Indonesia Law: Year in Review 2019 and Year to Come 2020 summarises some of the major developments in Indonesia last year, and a selection of key changes that we anticipate over the coming year.

A broad range of regulatory updates were made in Indonesia in 2019 in a number of key sectors. Our review aims to give you an overview of the most significant changes and looks ahead at what 2020 may bring.

Explore our overview of key developments below.

Key updates to

9

pieces of regulation in 2019 and 2020

2019 saw a broad range of legal and regulatory updates across a number of key sectors in Indonesia, including fintech, energy and natural resources, as well as broader changes to antitrust regulations, data protection and localisation requirements and on the mandatory use of Indonesia language in contracts. Our review aims to give you an overview of the key developments you may have missed and the significant changes expected to take place in 2020.

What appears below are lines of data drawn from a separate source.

GO term: nitric oxide biosynthetic process
Species: Rattus norvegicus
Database: Gene Ontology annotations
Description: The chemical reactions and pathways resulting in the formation of nitric oxide, nitrogen monoxide (NO), a colorless gas only slightly soluble in water.
Identifier: GO:0006809
Synonyms: nitric oxide anabolism; nitric oxide biosynthesis; nitric oxide formation; nitric oxide synthesis
Parent terms: is a biosynthetic process; is a nitric oxide metabolic process
Aspect: biological process
Evidence codes: IBA biological aspect of ancestor; IDA direct assay; IEA electronic annotation; IEP expression pattern; IMP mutant phenotype; ISO sequence orthology; ISS sequence or structural similarity; TAS traceable author statement

Genes annotated directly (10):
- Slc7a6 (solute carrier family 7 member 6): involved in, IMP PMID:26448619
- Cyp1b1 (cytochrome P450, family 1, subfamily b, polypeptide 1): involved in, ISS; ISO
- Nos1 (nitric oxide synthase 1): involved in, IDA PMID:1383204; IDA PMID:14966111; IEA; IBA; 1 more
- Por (cytochrome p450 oxidoreductase): involved in, IBA
- Mtarc1 (mitochondrial amidoxime reducing component 1): involved in, IEA; ISO
- Nos2 (nitric oxide synthase 2): involved in, IDA PMID:12826065; IDA PMID:16172396; TAS PMID:9851365; IEA; 2 more
- Rora (RAR-related orphan receptor A): acts upstream of or within, ISO
- Slc7a2 (solute carrier family 7 member 2): acts upstream of or within, ISO
- P2rx4 (purinergic receptor P2X 4): acts upstream of or within, ISO
- Nos3 (nitric oxide synthase 3): acts upstream of or within, ISO | involved in, IMP PMID:12388111; IEP PMID:16344378; IEA; IBA; 1 more

Genes annotated directly: involved in, ISO (4):
Cyb5b Cyb5r3 Mtarc2 Spr
# PMC3149747__F2

Organism: Homo sapiens
Source: Harmonizome dataset PFOCR Pathway Figure Associations 2023
Set type: pathway

Extensive feedback and feedforward loops between Ras signaling and miRNAs (Pathway Figure Optical Character Recognition, )

Genes (10):
APAF1, BTG2, FASLG, IRS1, MYC, PDCD4, RHOB, RREB1, SPRY1, SPRY2

Study: PMC3149747
Link: https://pfocr.wikipathways.org/figures/PMC3149747__F2.html
GO term: oxidoreductase activity, acting on single donors with incorporation of molecular oxygen, incorporation of two atoms of oxygen
Species: Schizosaccharomyces pombe
Database: Gene Ontology annotations
Description: Catalysis of an oxidation-reduction (redox) reaction in which hydrogen or electrons are transferred from one donor, and two oxygen atoms is incorporated into a donor.
Identifier: GO:0016702
Parent terms: is a oxidoreductase activity, acting on single donors with incorporation of molecular oxygen; is a dioxygenase activity
Child terms with annotated genes: acireductone dioxygenase (Ni2+-requiring) activity (1); acireductone dioxygenase [iron(II)-requiring] activity (1); fatty acid alpha-dioxygenase activity (1)
Aspect: molecular function
Evidence codes: IEA electronic annotation

Genes annotated directly (1):
- SPOM_SPBC1709.16C (aromatic ring-opening dioxygenase): enables, IEA

Further genes annotated to more specific terms (2):
adi1, mpo1
Acute Cerebral Infarction
Homo sapiens, miEAA, HMDD precursor

microRNAs (10):
- hsa-mir-124-1
- hsa-mir-124-2
- hsa-mir-124-3
- hsa-mir-146a
- hsa-mir-149
- hsa-mir-196a-1
- hsa-mir-196a-2
- hsa-mir-21
- hsa-mir-210
- hsa-mir-491
- Khdrbs1: (TS01, western) PMID:18321792
- Pdcd4: (TS01, northern) PMID:9771644
- Hspb1: (TS01, RT-PCR) PMID:11774370
- Slc25a34: (TS01, RT-PCR) PMID:27869233
- Grn: (TS01, RT-PCR) PMID:10625564
- Tbp: (TS01, RT-PCR) PMID:16412700; (TS01, RT-PCR) PMID:9041129
- Dnmt3a: (TS01, RT-PCR) PMID:15634679; (TS01, RT-PCR) PMID:18784354
- Lamtor1 (late endosomal/lysosomal adaptor, MAPK and MTOR activator 1): (TS01, RT-PCR) PMID:29510224
- Nlrp4g: (TS01, western) PMID:23751860; (TS01, RT-PCR) PMID:23751860; 3 more
- Pabpc1l (poly(A) binding protein, cytoplasmic 1-like): (TS01, RT-PCR) PMID:30302808; (TS01, RT-PCR) PMID:15630085
- Nlrp14: (TS01, RT-PCR) PMID:17015433
- Tfap2c: (TS01, RT-PCR) PMID:16672719
- Mrpl21: (TS01, RT-PCR) PMID:32987154
- Bsg: (TS01, western) PMID:18385447
- Stx2: (TS01, RT-PCR) PMID:15685636
- Slc6a20a: (TS01, RT-PCR) PMID:19029042
- Thoc2: (TS01, RT-PCR) PMID:24315442
- Bscl2: (TS01, RT-PCR) PMID:16964442
- Man1a: (TS01, RT-PCR) PMID:16964442
- Actl6a (actin-like 6A): (TS01, RT-PCR) PMID:27869233
- Cd320: (TS01, RT-PCR) PMID:37669129
- Sdhaf2: (TS01, RT-PCR)
- St7 (suppression of tumorigenicity 7): (TS01, RT-PCR) PMID:16964442
- Axin1: (TS01, RT-PCR) PMID:9230313
- Lamb1: (TS01, RT-PCR) PMID:8722691
- Gpcpd1: (TS01, RT-PCR) PMID:7545925; (TS01, RT-PCR) PMID:9155731
- Mir34c: (TS01, RT-PCR) PMID:22203953
- Fbxo43: (TS01, RT-PCR) PMID:16456547; (TS01, western) PMID:16456547
- Wwtr1: (TS01, RT-PCR) PMID:19289085
- Mrpl48: (TS01, RT-PCR) PMID:32987154
- Npm2: (TS01, immunohistochemistry) PMID:17044029; (TS01, western) PMID:17044029; 1 more
- Strn3: (TS01, RT-PCR)
- Mrps33: (TS01, RT-PCR) PMID:32987154
- Aplp1: (TS01, RT-PCR) PMID:7539437
- Ldhc: (TS01, immunohistochemistry) PMID:16582413
- Lsr: (TS01, RT-PCR) PMID:16930510
- Dync1h1: (TS01, RT-PCR) PMID:12950100
- Bcl2l10: (TS01, RT-PCR) PMID:19439730; (TS01, RT-PCR) PMID:36341977
- Zwint: (TS01, RT-PCR)
- Gnai2 (G protein subunit alpha i2): (TS01, RT-PCR) PMID:8858601
- Tgm2 (transglutaminase 2, C polypeptide): (TS01, RT-PCR) PMID:8858601; (TS01, northern) PMID:9771644
- Tbl1xr1: (TS01, RT-PCR) PMID:27869233
- Clcn1: (TS01, RT-PCR) PMID:23115349
- H1f4: (TS01, RT-PCR) PMID:9499577
- Zbed6: (TS01, RT-PCR) PMID:27869233
- Fbxo5: (TS01, RT-PCR) PMID:16456547; (TS01, western) PMID:16456547
- Pcsk5: (TS01, RT-PCR) PMID:16163737
- Nop2: (TS01, RT-PCR) PMID:26632338
- Washc4 (WASH complex subunit 4): (TS01, RT-PCR)
- Slc30a1: (TS01, RT-PCR) PMID:25143461
- Rbpj: (TS01, RT-PCR) PMID:15465494
- Atp5mc1: (TS01, RT-PCR) PMID:16930510
- Ppara (peroxisome proliferator activated receptor alpha): (TS01, RT-PCR) PMID:20559753; (TS01, RT-PCR) PMID:19531609
- Timp2 (tissue inhibitor of metalloproteinase 2): (TS01, RT-PCR) PMID:7743917
- Pnldc1: (TS01, RT-PCR) PMID:27869233
- Slc9a3: (TS01, RT-PCR) PMID:23677982
- Mrpl4: (TS01, RT-PCR) PMID:32987154
- Bmpr2: (TS01, RT-PCR) PMID:9303341
- Mrps10: (TS01, RT-PCR) PMID:32987154
- H3f3a: (TS01, RT-PCR) PMID:18784354
- Mrps11 (mitochondrial ribosomal protein S11): (TS01, RT-PCR) PMID:32987154
- Dvl2: (TS01, RT-PCR) PMID:18351675
- Gng3: (TS01, RT-PCR) PMID:8858601
- Ubl5: (TS01, RT-PCR) PMID:37669129
- Tet2: (TS01, RT-PCR) PMID:21321204
- Tle6: (TS01, immunohistochemistry) PMID:18804437; (TS01, RT-PCR) PMID:18804437
- Elof1 (ELF1 homolog, elongation factor 1): (TS01, RT-PCR)
- Gna11 (guanine nucleotide binding protein, alpha 11): (TS01, RT-PCR) PMID:8858601
- Bmpr1b: (TS01, RT-PCR) PMID:9303341
- Mrpl35: (TS01, RT-PCR) PMID:32987154
- Tgfbr2: (TS01, RT-PCR) PMID:9921650
- Mrpl54: (TS01, RT-PCR) PMID:32987154
- Lin28a: (TS01, RT-PCR) PMID:23172912; (TS01, RT-PCR) PMID:19022741
- Tgfbr3: (TS01, RT-PCR) PMID:9921650; (TS01, RT-PCR) PMID:19539053
- Eif4e1b: (TS01, RT-PCR) PMID:17015433
- Mdm2: (TS01, western) PMID:18923161
- Nans: (TS01, RT-PCR) PMID:16930510
- Cyp1a1 (cytochrome P450, family 1, subfamily a, polypeptide 1): (TS01, RT-PCR) PMID:9792830
- Plat: (TS01, RT-PCR) PMID:35104175
- Rn18s: (TS01, RT-PCR) PMID:35554497
- Ascl2: (TS01, RT-PCR) PMID:9622625
- Mfng: (TS01, RT-PCR) PMID:27869233
- Slc46a1: (TS01, RT-PCR) PMID:23904512
- Tbpl2: (TS01, RT-PCR) PMID:16412700
- Yes1: (TS01, RT-PCR) PMID:21901128
- Mrpl45: (TS01, RT-PCR) PMID:32987154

David Holme, Managing Partner, Indonesia

David Holme

Significant legal and regulatory events in 2019

A broad range of regulatory changes affected a number of key sectors including FinTech, IT and energy and mineral resources. Other key developments included antitrust regulations and the mandatory use of Indonesian language in contracts.

Fintech

Business Activities of Financing Companies: On 28 December 2018, the Indonesia Financial Services Authority (Otoritas Jasa Keuangan or “OJK”) enacted OJK Regulation No. 35/POJK.05/2018 on the Implementation of Business Activities of Financing Companies (“New OJK Regulation”), which revoked the previous OJK Regulation No. 29/POJK.05/2014 on Implementation of Business Activities of Financing Companies. The New OJK Regulation can be seen as OJK’s attempt to keep up with the rapid increase of the use of technology by players in the financial industry all over the globe. Pursuant to the New OJK Regulation, financing companies are now allowed to utilise information technology for some aspects of their business (i.e., promotion and marketing, customer application submissions and monitoring of instalment payments). However, in order to prevent abuse of such information technology by financing companies, OJK also requires financing companies that use information technology to comply with certain requirements, one of which is to have a data centre and disaster recovery centre located in Indonesia. Failure to do so may result in several administrative sanctions imposed by the OJK, including the revocation of their business licence.

IT

Organisation of Electronic Systems and Transactions: On 4 October 2019, the Government enacted Government Regulation No.71 of 2019 on Organisation of Electronic Systems and Transactions (“GR 71/2019”) with the objective of keeping up with significant developments in IT sector. GR 71/2019 classifies an electronic services provider (“ESP”) into two categories: (i) Public ESP, covering government institutions or an agency appointed by government institutions to carry out electronic system; (ii) Private ESP, covering individuals (Indonesian or foreign citizen), business entities (incorporated or unincorporated) and public. GR 71/2019 requires both Public ESPs and Private ESPs to be registered with the Minister of Communications and Informatics before the system is used. The ESP must also comply with certain technical requirements and follow a certification process. Other important provisions of GR 71/2019 relate to the location of the data centres of the ESPs. The data centre of the Public ESP must be in Indonesia, unless the storage technology is not available in Indonesia. The data centre of the Private ESP can be located in Indonesia and/or overseas (if it is overseas, the Private ESP must provide access to the system and electronic data to allow supervision and law enforcement. GR 71/2019 also implements the provision on the “right to be forgotten” which entitles personal data owners to have their personal data deleted or removed from the system under certain criteria.

Antitrust

Mandatory Notifications on Asset Acquisitions: The Business Competition Supervisory Commission (“KPPU”) recently issued Regulation No.3 of 2019 on the Assessments of Merger and Consolidation of Business Entity or Shares Acquisition Which May Result in Monopolistic and/or Unfair Business Competition Practices (“KPPU Regulation 3/2019”). KPPU Regulation 3/2019 introduced the obligation for a business entity to notify the KPPU of assets acquisition transactions. This notification requirement applies to asset acquisitions which meet a certain asset value/sales value threshold and result in: (i) the handover of the control of the acquired assets; and/or (ii) the increase of the acquiring business entity’s ability to control certain markets. The obligation does not apply for transactions made by affiliated parties. The value thresholds that trigger the notification obligation are: (i) assets value of IDR 2.5 trillion or more (for non-banking business entities or for a combination of business entities in both banking and non-banking sectors); (ii) assets value of IDR20 trillion or more (for business entities in the banking sector); or (iii) sales value of IDR5 trillion or more. The notification must be submitted by the acquiring business entity within 30 business days as of the date of the relevant asset sale and purchase agreement.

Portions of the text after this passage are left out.